Collected data entries:
● ● ● ● ● ● ●

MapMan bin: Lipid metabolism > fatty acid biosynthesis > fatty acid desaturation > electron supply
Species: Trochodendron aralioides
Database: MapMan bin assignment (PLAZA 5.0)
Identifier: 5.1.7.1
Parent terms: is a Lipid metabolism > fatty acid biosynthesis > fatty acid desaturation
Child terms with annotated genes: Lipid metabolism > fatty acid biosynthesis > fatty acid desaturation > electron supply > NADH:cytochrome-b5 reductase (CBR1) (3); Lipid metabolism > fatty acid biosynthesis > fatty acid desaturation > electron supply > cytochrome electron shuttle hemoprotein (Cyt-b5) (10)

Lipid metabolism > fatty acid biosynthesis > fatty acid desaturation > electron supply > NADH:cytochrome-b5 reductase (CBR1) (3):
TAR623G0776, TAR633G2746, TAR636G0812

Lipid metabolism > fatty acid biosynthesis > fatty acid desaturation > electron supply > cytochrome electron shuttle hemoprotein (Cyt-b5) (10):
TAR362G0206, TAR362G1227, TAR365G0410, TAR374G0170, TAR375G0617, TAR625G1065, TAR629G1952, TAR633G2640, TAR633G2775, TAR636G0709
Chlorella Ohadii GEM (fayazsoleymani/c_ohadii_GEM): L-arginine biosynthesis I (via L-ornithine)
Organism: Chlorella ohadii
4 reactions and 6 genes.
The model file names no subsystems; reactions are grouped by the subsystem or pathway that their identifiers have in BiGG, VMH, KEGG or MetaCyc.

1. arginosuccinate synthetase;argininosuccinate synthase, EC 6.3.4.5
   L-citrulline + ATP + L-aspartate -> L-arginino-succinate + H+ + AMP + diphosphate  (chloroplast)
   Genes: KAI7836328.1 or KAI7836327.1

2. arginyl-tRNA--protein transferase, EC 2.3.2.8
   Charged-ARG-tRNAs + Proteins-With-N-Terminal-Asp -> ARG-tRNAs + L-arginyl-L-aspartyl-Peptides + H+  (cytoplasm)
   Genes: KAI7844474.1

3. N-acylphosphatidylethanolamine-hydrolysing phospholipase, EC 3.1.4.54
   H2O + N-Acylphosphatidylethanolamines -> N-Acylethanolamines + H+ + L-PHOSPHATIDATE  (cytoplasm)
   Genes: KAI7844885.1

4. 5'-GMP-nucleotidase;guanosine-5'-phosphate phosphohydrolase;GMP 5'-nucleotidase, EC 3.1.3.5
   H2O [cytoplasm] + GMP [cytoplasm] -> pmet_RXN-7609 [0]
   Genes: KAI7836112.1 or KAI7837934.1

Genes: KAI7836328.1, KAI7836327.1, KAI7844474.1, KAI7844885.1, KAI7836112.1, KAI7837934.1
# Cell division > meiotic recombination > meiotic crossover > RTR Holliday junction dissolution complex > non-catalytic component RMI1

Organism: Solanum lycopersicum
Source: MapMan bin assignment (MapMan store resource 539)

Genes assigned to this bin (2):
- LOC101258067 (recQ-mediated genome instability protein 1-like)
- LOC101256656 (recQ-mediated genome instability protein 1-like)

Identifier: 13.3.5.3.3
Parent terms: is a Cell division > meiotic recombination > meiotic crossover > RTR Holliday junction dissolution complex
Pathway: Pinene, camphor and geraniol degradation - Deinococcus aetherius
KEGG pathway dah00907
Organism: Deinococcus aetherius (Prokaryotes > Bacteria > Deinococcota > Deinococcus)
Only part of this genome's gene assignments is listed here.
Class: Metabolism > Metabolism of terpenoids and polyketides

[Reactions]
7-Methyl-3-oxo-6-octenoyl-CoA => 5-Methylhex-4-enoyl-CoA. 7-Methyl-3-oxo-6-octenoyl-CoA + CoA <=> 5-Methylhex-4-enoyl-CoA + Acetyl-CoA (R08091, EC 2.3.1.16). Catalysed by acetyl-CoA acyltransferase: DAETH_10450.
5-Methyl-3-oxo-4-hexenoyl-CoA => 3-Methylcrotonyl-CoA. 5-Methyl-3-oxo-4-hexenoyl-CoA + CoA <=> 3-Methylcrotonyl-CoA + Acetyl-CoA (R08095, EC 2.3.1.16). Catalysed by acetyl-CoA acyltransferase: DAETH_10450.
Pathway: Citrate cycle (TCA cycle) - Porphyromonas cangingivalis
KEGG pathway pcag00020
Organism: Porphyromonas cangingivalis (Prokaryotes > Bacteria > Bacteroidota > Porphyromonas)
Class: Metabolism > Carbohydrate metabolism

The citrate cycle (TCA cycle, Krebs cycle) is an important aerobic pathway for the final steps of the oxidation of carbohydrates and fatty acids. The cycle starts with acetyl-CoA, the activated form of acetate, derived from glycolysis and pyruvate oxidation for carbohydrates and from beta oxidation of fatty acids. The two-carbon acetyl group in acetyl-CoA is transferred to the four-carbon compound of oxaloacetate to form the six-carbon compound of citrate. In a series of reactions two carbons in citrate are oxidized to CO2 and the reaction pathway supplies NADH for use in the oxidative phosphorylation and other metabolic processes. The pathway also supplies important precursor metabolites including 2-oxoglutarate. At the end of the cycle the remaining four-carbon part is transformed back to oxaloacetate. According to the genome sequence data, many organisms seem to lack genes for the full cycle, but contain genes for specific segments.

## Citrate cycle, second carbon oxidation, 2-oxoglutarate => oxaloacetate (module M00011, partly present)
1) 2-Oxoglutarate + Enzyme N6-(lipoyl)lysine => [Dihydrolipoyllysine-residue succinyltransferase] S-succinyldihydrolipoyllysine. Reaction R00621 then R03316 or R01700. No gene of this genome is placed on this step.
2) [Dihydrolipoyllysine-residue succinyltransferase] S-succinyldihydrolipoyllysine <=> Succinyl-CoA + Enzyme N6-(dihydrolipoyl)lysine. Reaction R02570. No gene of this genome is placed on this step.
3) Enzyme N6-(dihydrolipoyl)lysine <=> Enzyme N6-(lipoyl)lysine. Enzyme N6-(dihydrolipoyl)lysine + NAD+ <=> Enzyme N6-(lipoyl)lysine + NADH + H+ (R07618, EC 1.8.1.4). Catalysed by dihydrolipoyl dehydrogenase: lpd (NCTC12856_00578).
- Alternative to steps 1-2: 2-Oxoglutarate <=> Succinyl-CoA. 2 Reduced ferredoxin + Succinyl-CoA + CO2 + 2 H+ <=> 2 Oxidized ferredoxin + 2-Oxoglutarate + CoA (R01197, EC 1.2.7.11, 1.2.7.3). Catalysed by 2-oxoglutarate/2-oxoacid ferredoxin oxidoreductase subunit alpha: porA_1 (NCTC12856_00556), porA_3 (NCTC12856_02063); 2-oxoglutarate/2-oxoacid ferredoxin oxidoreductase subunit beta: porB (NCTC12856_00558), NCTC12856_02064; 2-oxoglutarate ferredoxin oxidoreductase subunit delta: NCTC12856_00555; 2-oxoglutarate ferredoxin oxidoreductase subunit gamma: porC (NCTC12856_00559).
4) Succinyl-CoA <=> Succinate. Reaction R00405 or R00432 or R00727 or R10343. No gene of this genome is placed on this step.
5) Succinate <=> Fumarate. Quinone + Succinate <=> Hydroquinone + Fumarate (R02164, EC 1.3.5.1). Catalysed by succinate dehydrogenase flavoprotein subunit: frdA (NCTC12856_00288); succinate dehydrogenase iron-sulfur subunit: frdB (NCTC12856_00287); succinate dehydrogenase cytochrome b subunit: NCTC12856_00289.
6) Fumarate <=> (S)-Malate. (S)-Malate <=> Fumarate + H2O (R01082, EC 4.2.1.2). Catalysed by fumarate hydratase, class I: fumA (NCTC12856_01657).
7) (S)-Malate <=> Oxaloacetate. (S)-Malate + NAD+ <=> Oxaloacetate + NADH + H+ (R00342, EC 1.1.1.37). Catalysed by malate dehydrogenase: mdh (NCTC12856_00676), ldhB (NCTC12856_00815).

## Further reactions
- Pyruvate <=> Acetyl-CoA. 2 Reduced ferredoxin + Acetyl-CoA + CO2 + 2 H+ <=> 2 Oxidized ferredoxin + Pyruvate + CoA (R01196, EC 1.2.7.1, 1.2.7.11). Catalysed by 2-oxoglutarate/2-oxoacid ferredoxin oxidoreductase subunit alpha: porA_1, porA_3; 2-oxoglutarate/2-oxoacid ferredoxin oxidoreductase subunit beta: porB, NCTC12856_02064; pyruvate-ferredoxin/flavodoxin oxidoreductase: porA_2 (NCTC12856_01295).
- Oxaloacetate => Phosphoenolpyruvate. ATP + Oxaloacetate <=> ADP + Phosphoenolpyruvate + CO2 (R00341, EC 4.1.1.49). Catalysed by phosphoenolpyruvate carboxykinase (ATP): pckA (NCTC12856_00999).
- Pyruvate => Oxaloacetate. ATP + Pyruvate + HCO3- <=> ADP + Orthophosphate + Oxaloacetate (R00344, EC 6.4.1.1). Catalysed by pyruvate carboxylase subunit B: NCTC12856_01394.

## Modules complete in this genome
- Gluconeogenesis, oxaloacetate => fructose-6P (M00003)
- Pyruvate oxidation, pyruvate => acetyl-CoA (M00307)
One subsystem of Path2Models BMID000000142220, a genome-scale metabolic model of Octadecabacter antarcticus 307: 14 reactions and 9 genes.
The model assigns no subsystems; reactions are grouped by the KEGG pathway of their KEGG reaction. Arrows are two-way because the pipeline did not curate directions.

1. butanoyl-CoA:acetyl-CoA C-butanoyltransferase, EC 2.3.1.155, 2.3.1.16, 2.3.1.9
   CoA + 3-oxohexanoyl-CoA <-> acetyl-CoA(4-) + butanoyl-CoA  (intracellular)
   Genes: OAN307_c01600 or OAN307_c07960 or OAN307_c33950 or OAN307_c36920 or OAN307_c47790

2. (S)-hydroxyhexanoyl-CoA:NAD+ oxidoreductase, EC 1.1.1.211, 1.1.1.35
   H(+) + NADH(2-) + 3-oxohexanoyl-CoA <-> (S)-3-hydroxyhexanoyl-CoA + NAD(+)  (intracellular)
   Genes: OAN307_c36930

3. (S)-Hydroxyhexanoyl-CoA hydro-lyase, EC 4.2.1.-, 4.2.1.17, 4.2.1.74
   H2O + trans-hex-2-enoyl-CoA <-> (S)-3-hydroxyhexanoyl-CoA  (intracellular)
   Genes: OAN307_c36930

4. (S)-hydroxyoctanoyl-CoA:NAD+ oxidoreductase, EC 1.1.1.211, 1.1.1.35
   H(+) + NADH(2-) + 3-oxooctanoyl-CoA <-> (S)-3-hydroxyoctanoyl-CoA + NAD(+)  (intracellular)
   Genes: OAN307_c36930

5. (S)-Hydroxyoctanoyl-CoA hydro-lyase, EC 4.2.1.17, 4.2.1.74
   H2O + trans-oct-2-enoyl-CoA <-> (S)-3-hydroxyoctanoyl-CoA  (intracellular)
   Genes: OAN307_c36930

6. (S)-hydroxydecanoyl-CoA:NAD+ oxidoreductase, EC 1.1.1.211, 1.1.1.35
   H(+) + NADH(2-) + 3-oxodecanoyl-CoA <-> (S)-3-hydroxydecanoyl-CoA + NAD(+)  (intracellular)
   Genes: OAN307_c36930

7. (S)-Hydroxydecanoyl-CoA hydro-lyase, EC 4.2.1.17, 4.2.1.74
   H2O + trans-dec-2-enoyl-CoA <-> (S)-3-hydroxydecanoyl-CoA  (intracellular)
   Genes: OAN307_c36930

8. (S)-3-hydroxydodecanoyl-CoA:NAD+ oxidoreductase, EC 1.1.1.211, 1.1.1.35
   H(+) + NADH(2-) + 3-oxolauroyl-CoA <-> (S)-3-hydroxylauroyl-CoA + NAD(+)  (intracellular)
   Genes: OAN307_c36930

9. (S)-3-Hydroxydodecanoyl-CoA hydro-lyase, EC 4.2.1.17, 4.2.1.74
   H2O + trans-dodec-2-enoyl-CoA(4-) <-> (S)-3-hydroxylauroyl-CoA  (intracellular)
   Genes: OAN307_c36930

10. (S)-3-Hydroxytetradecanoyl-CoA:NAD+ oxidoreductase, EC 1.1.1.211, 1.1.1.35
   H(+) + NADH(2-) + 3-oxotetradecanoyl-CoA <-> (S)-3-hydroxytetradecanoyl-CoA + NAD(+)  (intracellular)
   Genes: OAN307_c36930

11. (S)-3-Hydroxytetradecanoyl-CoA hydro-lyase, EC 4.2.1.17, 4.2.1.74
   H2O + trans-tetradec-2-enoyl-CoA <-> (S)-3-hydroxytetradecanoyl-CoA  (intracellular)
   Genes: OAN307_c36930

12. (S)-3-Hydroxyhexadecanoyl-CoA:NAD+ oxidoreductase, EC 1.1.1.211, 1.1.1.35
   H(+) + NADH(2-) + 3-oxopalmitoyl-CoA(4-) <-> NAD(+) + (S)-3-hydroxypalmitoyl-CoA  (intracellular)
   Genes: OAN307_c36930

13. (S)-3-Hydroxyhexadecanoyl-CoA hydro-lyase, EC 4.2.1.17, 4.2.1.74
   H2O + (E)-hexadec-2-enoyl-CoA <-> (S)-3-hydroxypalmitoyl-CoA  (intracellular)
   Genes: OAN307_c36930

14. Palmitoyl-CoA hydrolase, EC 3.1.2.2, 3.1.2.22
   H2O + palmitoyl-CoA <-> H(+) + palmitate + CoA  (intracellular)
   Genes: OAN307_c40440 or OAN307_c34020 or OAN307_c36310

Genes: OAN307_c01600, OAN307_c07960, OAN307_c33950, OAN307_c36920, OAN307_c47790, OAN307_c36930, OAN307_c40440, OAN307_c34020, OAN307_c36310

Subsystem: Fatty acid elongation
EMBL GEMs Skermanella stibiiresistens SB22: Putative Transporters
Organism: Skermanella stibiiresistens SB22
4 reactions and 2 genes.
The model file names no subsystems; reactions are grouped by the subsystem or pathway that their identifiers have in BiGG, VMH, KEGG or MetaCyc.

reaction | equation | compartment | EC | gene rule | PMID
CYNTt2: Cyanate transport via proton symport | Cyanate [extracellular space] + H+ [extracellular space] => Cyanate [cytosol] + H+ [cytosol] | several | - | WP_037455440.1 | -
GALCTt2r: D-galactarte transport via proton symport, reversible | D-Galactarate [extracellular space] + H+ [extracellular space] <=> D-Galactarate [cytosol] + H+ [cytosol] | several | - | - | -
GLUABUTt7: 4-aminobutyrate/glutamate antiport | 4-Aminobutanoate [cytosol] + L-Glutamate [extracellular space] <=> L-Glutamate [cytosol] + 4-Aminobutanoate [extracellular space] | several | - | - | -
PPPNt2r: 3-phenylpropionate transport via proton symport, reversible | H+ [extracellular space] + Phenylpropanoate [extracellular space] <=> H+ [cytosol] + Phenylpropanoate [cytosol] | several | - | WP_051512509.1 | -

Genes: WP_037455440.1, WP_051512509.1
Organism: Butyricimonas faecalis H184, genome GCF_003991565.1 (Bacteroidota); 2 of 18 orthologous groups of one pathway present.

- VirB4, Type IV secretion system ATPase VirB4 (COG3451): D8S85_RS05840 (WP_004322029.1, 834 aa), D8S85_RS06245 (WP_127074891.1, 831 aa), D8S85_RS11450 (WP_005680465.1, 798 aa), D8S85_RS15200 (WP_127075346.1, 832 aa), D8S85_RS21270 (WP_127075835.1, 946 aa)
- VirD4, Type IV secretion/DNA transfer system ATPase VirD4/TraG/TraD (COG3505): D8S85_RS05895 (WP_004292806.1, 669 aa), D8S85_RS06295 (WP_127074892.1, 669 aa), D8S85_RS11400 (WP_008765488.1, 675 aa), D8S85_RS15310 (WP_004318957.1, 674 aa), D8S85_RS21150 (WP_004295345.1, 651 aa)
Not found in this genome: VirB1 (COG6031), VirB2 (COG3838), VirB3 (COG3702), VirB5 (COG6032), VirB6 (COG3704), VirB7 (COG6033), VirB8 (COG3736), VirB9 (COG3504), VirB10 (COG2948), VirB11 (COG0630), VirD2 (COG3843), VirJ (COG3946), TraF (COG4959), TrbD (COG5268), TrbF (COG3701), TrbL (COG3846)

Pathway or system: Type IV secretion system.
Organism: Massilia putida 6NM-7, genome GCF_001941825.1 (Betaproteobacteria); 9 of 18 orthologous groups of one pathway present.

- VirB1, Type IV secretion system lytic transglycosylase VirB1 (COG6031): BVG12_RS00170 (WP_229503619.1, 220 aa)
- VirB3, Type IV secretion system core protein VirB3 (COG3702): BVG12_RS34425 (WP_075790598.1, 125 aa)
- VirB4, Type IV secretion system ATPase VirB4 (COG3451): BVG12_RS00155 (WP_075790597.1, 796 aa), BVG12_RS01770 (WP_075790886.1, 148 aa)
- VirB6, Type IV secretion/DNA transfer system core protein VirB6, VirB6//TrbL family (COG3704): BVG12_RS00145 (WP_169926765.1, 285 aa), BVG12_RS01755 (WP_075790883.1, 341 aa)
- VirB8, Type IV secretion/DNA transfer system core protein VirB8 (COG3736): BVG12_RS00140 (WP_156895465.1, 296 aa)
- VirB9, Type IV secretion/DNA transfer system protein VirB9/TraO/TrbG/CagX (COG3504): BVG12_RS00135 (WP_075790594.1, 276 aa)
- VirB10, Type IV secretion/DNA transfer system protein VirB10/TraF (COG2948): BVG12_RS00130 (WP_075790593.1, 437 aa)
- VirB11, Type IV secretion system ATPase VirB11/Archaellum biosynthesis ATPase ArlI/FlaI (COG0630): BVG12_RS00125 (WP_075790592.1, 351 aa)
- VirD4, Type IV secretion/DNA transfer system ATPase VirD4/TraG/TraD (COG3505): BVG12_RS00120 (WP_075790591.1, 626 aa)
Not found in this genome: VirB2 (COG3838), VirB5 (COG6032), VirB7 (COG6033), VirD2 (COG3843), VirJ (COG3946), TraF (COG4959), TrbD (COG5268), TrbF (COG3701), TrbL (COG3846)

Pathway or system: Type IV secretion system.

● ● ● ● ● ● ●

→ **YOUR ASSIGNMENT**:
Which of the lines above mention the word "Malate"? Pull those lines out.

→ **REPLY**:
6) Fumarate <=> (S)-Malate. (S)-Malate <=> Fumarate + H2O (R01082, EC 4.2.1.2). Catalysed by fumarate hydratase, class I: fumA (NCTC12856_01657).
7) (S)-Malate <=> Oxaloacetate. (S)-Malate + NAD+ <=> Oxaloacetate + NADH + H+ (R00342, EC 1.1.1.37). Catalysed by malate dehydrogenase: mdh (NCTC12856_00676), ldhB (NCTC12856_00815).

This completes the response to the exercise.